→ ACTIVITY
Return exactly the lines of the records below, starting at the line that contains "1) Chorismate <=>" and ending at the line that contains "Parent terms: is", with both of those lines kept.

→ TASK INPUT
——

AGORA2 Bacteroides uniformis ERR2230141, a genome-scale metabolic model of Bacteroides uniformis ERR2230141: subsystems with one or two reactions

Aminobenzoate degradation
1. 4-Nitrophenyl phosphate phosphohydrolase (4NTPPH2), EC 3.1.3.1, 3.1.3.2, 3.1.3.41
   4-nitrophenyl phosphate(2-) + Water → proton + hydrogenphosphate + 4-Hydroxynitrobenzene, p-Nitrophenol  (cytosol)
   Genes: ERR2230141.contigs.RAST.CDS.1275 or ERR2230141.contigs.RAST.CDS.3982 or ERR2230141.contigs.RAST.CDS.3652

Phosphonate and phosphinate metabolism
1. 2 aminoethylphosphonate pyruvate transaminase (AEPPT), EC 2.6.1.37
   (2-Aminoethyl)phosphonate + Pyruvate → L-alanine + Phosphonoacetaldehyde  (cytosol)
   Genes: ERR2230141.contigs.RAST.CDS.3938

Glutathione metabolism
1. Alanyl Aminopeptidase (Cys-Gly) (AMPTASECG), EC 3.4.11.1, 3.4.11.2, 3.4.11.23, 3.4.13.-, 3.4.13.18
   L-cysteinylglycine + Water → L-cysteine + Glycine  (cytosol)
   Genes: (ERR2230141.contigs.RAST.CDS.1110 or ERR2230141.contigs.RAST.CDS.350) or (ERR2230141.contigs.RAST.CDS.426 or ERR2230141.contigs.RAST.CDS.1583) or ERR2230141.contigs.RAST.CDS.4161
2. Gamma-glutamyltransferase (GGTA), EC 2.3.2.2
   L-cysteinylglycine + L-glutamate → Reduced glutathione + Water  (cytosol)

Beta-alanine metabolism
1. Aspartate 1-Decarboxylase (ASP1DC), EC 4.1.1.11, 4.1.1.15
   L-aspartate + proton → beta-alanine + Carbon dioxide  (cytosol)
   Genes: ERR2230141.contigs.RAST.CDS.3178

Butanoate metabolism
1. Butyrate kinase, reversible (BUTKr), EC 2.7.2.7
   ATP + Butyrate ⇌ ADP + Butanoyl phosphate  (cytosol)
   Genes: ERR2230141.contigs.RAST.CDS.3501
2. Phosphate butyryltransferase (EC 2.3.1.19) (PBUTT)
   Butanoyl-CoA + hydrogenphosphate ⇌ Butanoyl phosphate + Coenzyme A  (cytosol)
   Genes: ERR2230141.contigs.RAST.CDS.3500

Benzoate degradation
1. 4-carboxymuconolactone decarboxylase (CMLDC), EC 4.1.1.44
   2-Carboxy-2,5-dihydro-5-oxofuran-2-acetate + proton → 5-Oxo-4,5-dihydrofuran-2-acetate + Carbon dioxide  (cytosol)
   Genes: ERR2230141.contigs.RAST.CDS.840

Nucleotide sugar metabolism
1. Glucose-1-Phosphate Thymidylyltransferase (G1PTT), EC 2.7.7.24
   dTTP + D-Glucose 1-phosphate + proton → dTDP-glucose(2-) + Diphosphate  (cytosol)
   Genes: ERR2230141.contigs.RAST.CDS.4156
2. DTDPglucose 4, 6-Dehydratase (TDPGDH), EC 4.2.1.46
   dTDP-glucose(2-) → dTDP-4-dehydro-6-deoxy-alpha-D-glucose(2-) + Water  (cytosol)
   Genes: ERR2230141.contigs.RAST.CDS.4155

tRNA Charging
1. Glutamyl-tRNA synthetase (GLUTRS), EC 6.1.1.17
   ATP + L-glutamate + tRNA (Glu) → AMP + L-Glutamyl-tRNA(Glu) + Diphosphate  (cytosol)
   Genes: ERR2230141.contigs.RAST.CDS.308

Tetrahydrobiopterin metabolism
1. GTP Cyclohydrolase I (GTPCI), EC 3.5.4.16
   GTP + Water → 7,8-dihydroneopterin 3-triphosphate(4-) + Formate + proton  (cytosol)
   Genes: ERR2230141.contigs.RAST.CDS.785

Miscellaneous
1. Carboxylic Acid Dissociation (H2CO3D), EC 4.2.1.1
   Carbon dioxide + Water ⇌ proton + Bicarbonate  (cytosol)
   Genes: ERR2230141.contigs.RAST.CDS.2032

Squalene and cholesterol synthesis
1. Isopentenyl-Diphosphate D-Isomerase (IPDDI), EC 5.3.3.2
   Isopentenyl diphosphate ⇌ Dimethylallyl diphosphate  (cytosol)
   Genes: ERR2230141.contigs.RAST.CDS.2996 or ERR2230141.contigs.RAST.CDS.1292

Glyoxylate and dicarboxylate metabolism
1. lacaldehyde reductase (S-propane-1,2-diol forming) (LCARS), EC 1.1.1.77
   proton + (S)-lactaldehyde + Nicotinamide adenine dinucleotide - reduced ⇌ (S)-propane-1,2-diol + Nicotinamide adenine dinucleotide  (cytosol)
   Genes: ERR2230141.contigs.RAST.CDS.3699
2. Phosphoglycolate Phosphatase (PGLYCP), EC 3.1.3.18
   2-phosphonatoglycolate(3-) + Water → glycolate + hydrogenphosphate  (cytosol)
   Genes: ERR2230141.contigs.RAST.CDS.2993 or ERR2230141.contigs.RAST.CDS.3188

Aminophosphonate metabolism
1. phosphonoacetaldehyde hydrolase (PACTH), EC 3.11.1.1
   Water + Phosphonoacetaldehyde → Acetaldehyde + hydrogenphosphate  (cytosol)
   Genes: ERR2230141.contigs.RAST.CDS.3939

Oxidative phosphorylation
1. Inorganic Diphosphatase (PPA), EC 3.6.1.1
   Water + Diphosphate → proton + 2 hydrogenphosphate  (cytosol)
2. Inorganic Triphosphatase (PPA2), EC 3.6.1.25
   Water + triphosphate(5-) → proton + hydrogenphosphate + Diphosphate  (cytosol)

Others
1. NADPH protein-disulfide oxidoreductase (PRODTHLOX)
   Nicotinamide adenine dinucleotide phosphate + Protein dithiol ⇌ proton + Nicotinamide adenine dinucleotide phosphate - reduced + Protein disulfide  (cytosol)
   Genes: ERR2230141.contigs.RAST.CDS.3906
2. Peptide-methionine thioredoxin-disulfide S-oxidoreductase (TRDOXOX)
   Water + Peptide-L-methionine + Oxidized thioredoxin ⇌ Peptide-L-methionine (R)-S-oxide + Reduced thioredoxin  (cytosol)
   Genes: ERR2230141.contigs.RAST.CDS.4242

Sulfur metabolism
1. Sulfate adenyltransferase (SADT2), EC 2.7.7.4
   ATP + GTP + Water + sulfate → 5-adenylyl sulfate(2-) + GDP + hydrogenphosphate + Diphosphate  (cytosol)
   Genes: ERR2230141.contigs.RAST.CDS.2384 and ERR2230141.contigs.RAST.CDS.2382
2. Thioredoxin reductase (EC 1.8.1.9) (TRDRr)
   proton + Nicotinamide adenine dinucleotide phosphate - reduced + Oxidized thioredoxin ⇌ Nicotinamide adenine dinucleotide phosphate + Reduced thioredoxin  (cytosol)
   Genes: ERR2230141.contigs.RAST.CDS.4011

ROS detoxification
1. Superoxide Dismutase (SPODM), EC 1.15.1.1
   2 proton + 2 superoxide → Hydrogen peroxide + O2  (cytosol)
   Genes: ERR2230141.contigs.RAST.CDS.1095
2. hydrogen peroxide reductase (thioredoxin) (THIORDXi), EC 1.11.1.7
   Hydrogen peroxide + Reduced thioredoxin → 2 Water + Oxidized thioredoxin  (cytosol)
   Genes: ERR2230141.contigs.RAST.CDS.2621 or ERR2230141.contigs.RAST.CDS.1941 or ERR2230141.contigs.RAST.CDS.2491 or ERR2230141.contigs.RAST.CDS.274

——

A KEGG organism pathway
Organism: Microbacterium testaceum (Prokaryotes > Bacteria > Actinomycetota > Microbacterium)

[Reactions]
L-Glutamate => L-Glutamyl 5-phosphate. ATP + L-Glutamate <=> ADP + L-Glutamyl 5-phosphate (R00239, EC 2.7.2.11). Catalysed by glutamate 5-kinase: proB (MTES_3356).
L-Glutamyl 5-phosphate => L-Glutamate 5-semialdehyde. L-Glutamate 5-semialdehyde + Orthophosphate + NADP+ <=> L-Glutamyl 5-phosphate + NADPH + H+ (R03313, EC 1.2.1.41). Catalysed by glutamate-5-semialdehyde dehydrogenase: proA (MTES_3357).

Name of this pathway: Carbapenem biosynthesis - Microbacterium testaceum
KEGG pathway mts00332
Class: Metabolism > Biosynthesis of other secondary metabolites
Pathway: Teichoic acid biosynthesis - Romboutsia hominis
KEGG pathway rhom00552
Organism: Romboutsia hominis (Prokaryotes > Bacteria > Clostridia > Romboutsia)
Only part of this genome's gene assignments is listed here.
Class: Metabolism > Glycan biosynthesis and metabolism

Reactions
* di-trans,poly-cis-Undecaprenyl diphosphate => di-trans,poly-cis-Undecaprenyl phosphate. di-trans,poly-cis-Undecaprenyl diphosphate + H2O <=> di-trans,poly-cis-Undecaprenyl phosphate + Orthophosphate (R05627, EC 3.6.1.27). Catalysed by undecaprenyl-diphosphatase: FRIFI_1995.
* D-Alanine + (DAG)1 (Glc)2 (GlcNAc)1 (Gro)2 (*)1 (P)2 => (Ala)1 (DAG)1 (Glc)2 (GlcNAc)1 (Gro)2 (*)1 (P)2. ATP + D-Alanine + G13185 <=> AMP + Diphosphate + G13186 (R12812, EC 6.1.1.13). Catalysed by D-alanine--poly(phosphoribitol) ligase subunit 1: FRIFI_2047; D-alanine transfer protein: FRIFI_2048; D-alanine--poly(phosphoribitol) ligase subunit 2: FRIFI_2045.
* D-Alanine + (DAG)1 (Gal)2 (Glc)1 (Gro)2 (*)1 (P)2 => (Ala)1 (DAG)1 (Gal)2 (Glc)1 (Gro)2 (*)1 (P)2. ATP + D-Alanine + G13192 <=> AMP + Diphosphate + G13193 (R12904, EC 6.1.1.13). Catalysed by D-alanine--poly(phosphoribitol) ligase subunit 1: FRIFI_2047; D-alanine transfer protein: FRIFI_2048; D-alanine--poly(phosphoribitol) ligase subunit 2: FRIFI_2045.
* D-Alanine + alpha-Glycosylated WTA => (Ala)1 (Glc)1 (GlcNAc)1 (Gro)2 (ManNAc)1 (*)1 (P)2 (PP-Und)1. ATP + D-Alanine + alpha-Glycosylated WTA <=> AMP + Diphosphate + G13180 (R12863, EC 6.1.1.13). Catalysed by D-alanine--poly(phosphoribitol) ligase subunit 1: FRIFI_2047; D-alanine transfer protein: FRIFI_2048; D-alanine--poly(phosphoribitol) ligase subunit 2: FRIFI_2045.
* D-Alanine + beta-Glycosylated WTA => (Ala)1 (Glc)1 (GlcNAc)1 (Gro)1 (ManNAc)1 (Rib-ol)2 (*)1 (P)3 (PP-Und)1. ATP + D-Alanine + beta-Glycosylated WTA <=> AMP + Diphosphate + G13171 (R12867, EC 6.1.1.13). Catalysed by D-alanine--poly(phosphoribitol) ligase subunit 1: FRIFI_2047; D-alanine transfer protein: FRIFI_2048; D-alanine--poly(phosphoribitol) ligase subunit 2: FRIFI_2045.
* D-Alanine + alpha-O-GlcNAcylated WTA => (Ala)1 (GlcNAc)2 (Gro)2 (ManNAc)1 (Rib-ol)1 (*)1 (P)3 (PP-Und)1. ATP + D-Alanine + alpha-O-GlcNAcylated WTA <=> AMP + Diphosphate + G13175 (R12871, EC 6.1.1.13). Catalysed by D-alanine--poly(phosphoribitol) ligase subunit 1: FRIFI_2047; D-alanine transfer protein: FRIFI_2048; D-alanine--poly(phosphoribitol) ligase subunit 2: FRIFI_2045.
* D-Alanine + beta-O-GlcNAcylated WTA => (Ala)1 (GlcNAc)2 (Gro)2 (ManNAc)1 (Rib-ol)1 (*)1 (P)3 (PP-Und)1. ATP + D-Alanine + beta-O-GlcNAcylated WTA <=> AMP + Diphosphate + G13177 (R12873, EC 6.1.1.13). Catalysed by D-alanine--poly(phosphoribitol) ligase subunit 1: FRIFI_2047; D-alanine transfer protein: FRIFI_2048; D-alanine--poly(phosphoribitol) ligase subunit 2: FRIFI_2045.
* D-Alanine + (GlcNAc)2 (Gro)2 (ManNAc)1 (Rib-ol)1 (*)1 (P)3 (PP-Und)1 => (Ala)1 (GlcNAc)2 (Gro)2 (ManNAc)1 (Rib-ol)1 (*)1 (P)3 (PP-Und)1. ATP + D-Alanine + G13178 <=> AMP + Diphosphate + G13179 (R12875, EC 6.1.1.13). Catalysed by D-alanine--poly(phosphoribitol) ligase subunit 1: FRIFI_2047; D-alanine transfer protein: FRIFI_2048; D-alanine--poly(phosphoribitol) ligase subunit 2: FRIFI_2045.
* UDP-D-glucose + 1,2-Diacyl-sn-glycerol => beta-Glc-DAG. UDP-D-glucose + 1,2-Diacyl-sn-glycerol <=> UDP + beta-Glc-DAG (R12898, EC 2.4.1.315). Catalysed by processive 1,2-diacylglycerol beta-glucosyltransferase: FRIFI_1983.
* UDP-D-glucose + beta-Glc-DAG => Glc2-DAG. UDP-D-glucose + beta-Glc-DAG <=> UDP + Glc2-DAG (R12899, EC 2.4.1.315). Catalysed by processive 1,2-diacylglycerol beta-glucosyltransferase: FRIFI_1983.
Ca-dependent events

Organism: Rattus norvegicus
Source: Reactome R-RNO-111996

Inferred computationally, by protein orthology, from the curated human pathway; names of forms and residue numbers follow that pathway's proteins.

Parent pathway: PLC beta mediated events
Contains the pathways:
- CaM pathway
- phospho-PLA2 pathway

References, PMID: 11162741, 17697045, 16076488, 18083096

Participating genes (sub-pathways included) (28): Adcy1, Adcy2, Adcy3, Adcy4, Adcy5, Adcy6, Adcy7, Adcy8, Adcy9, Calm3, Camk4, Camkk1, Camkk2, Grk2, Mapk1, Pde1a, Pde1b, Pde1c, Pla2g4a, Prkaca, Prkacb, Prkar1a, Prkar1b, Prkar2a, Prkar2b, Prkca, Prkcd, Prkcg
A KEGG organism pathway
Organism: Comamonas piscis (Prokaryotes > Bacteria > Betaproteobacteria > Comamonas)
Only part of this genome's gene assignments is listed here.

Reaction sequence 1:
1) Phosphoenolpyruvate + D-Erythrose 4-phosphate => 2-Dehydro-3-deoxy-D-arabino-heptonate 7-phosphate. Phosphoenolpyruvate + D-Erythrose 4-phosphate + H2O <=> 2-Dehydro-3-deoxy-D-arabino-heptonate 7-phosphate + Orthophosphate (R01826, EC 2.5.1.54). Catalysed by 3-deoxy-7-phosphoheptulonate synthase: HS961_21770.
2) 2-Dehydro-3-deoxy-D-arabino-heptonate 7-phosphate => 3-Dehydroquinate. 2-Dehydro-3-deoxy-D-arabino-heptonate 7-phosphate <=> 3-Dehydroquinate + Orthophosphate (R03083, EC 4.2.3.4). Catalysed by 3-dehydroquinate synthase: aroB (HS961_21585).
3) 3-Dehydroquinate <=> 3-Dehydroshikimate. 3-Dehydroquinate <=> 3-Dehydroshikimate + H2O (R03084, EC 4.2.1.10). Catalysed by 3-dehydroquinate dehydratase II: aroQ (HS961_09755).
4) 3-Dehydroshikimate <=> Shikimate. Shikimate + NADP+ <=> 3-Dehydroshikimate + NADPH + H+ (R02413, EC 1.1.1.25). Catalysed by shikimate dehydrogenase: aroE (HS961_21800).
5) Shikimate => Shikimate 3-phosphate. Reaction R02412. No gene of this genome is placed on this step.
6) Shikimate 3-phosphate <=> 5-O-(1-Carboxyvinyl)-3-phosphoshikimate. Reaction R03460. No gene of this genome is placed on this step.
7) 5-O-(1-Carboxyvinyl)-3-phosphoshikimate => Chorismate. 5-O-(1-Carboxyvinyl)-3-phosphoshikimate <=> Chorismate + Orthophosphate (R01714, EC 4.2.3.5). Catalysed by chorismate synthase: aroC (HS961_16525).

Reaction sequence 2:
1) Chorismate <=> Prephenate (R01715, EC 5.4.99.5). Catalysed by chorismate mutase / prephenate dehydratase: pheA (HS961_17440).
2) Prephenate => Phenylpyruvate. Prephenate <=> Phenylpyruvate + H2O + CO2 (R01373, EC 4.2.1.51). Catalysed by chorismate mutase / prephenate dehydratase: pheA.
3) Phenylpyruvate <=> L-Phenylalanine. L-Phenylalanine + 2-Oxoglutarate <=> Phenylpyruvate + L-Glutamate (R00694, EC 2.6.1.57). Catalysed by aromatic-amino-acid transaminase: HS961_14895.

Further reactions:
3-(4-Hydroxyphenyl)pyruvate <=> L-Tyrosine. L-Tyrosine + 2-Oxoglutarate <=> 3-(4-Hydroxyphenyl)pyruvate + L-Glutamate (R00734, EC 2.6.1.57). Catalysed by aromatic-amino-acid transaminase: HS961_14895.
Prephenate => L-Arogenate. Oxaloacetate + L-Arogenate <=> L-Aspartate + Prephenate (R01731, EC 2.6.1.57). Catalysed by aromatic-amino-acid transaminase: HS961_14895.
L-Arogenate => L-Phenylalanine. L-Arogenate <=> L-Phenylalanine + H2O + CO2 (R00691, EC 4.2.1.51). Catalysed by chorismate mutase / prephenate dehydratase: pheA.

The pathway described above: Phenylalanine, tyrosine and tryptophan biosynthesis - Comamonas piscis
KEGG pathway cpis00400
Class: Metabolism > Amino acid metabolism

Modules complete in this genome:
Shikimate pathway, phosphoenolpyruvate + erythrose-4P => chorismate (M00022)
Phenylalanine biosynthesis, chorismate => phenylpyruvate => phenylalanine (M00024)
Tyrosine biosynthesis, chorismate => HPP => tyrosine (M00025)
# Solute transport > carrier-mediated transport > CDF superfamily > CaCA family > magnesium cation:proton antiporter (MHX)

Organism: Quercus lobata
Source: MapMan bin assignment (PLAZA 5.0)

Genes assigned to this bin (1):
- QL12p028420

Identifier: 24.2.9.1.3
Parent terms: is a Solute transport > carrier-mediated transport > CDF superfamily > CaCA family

——

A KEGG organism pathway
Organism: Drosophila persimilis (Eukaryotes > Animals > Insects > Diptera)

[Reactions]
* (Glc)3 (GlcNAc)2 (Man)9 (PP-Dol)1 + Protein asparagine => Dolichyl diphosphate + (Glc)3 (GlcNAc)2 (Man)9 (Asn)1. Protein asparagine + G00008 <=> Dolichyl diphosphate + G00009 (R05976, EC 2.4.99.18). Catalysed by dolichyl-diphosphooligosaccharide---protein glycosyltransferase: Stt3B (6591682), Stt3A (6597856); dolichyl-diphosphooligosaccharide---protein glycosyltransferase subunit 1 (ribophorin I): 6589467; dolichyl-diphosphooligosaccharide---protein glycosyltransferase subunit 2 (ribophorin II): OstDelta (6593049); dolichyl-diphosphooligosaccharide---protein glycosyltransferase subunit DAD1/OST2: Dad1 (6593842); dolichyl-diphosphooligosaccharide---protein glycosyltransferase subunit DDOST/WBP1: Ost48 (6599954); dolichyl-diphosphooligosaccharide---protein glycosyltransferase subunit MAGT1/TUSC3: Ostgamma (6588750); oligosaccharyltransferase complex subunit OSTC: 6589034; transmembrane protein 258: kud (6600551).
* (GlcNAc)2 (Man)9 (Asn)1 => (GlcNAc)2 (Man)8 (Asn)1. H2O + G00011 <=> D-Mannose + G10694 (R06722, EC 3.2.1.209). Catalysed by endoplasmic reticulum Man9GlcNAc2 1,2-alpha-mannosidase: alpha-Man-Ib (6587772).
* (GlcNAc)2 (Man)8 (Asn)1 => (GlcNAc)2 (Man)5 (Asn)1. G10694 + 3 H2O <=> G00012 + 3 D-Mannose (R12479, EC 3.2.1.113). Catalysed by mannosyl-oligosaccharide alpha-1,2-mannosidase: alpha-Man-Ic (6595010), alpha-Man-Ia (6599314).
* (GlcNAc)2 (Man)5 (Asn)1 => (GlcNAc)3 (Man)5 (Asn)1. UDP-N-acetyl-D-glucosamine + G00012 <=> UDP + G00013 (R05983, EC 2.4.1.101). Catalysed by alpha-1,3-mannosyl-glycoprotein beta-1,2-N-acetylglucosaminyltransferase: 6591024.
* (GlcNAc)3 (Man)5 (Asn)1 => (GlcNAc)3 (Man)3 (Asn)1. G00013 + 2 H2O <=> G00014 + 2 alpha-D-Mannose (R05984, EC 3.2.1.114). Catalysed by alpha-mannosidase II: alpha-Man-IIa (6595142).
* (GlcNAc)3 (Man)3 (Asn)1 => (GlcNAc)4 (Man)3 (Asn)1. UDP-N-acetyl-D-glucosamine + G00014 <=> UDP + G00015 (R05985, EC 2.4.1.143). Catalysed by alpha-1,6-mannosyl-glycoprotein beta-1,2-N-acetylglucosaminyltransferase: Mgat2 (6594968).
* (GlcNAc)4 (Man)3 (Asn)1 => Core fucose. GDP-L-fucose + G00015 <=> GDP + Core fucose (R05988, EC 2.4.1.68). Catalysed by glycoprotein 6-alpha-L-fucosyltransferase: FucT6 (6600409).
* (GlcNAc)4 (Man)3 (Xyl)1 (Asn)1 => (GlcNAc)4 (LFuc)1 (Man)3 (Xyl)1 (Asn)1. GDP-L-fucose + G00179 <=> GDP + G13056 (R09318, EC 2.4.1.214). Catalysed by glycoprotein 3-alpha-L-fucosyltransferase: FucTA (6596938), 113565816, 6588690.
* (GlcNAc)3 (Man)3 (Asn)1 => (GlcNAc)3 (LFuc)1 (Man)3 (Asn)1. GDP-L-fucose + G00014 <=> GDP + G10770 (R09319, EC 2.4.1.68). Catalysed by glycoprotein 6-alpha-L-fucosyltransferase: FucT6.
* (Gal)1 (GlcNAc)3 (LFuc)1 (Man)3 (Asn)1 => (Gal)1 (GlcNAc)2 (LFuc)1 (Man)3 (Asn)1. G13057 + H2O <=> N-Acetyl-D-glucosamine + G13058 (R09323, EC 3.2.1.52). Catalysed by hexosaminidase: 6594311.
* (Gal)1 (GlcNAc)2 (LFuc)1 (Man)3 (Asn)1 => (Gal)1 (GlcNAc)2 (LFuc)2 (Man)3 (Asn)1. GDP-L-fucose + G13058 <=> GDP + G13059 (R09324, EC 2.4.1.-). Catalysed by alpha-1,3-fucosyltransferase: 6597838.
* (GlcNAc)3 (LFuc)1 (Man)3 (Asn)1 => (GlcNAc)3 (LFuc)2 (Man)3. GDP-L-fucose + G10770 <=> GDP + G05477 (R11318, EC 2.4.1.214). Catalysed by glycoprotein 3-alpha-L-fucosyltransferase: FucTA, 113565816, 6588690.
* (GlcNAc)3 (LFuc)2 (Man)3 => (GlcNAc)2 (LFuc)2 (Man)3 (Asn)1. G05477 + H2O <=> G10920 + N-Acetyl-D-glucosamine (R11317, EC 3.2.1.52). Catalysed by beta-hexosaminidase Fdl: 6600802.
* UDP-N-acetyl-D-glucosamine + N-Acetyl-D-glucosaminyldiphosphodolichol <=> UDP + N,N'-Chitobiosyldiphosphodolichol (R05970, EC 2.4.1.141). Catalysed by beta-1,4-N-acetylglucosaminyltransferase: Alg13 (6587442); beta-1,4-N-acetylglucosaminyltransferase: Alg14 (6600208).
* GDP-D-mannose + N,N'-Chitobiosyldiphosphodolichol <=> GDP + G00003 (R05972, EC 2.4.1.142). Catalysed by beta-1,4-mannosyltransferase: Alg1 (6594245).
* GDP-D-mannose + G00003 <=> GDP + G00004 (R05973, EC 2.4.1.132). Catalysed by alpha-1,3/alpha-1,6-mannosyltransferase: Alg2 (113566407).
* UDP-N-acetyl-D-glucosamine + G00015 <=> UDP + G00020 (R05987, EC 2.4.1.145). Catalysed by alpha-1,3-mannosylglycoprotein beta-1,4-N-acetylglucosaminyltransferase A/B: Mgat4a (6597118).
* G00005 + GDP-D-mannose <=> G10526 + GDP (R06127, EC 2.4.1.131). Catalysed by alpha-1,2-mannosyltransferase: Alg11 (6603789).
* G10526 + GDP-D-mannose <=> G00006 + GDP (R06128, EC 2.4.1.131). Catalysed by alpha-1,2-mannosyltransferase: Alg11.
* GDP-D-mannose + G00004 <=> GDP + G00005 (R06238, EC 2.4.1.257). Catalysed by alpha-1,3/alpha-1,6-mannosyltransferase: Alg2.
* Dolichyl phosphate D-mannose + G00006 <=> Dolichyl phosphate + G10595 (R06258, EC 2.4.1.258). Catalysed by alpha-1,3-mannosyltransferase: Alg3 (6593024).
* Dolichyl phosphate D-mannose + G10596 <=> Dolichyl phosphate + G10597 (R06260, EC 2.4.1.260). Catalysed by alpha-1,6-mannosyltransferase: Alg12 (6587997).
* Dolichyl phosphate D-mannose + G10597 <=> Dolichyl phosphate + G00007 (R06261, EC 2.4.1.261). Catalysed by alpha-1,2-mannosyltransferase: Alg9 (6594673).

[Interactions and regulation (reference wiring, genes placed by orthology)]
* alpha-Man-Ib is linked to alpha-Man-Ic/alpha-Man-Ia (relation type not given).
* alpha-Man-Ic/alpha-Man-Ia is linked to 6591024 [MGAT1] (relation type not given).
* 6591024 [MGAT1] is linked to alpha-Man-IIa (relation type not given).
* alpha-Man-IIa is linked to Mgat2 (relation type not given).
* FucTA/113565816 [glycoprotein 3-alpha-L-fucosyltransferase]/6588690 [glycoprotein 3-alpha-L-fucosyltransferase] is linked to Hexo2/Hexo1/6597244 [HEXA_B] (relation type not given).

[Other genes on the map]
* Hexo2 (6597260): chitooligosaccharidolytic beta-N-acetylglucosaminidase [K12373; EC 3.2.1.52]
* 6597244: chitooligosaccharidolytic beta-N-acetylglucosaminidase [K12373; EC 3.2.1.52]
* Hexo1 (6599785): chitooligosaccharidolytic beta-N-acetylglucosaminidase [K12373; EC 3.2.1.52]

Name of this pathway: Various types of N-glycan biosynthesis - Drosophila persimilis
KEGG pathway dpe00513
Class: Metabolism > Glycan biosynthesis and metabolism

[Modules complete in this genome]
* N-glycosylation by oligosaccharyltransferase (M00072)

——

→ WRITTEN ANSWER
1) Chorismate <=> Prephenate (R01715, EC 5.4.99.5). Catalysed by chorismate mutase / prephenate dehydratase: pheA (HS961_17440).
2) Prephenate => Phenylpyruvate. Prephenate <=> Phenylpyruvate + H2O + CO2 (R01373, EC 4.2.1.51). Catalysed by chorismate mutase / prephenate dehydratase: pheA.
3) Phenylpyruvate <=> L-Phenylalanine. L-Phenylalanine + 2-Oxoglutarate <=> Phenylpyruvate + L-Glutamate (R00694, EC 2.6.1.57). Catalysed by aromatic-amino-acid transaminase: HS961_14895.

Further reactions:
3-(4-Hydroxyphenyl)pyruvate <=> L-Tyrosine. L-Tyrosine + 2-Oxoglutarate <=> 3-(4-Hydroxyphenyl)pyruvate + L-Glutamate (R00734, EC 2.6.1.57). Catalysed by aromatic-amino-acid transaminase: HS961_14895.
Prephenate => L-Arogenate. Oxaloacetate + L-Arogenate <=> L-Aspartate + Prephenate (R01731, EC 2.6.1.57). Catalysed by aromatic-amino-acid transaminase: HS961_14895.
L-Arogenate => L-Phenylalanine. L-Arogenate <=> L-Phenylalanine + H2O + CO2 (R00691, EC 4.2.1.51). Catalysed by chorismate mutase / prephenate dehydratase: pheA.

The pathway described above: Phenylalanine, tyrosine and tryptophan biosynthesis - Comamonas piscis
KEGG pathway cpis00400
Class: Metabolism > Amino acid metabolism

Modules complete in this genome:
Shikimate pathway, phosphoenolpyruvate + erythrose-4P => chorismate (M00022)
Phenylalanine biosynthesis, chorismate => phenylpyruvate => phenylalanine (M00024)
Tyrosine biosynthesis, chorismate => HPP => tyrosine (M00025)
# Solute transport > carrier-mediated transport > CDF superfamily > CaCA family > magnesium cation:proton antiporter (MHX)

Organism: Quercus lobata
Source: MapMan bin assignment (PLAZA 5.0)

Genes assigned to this bin (1):
- QL12p028420

Identifier: 24.2.9.1.3
Parent terms: is a Solute transport > carrier-mediated transport > CDF superfamily > CaCA family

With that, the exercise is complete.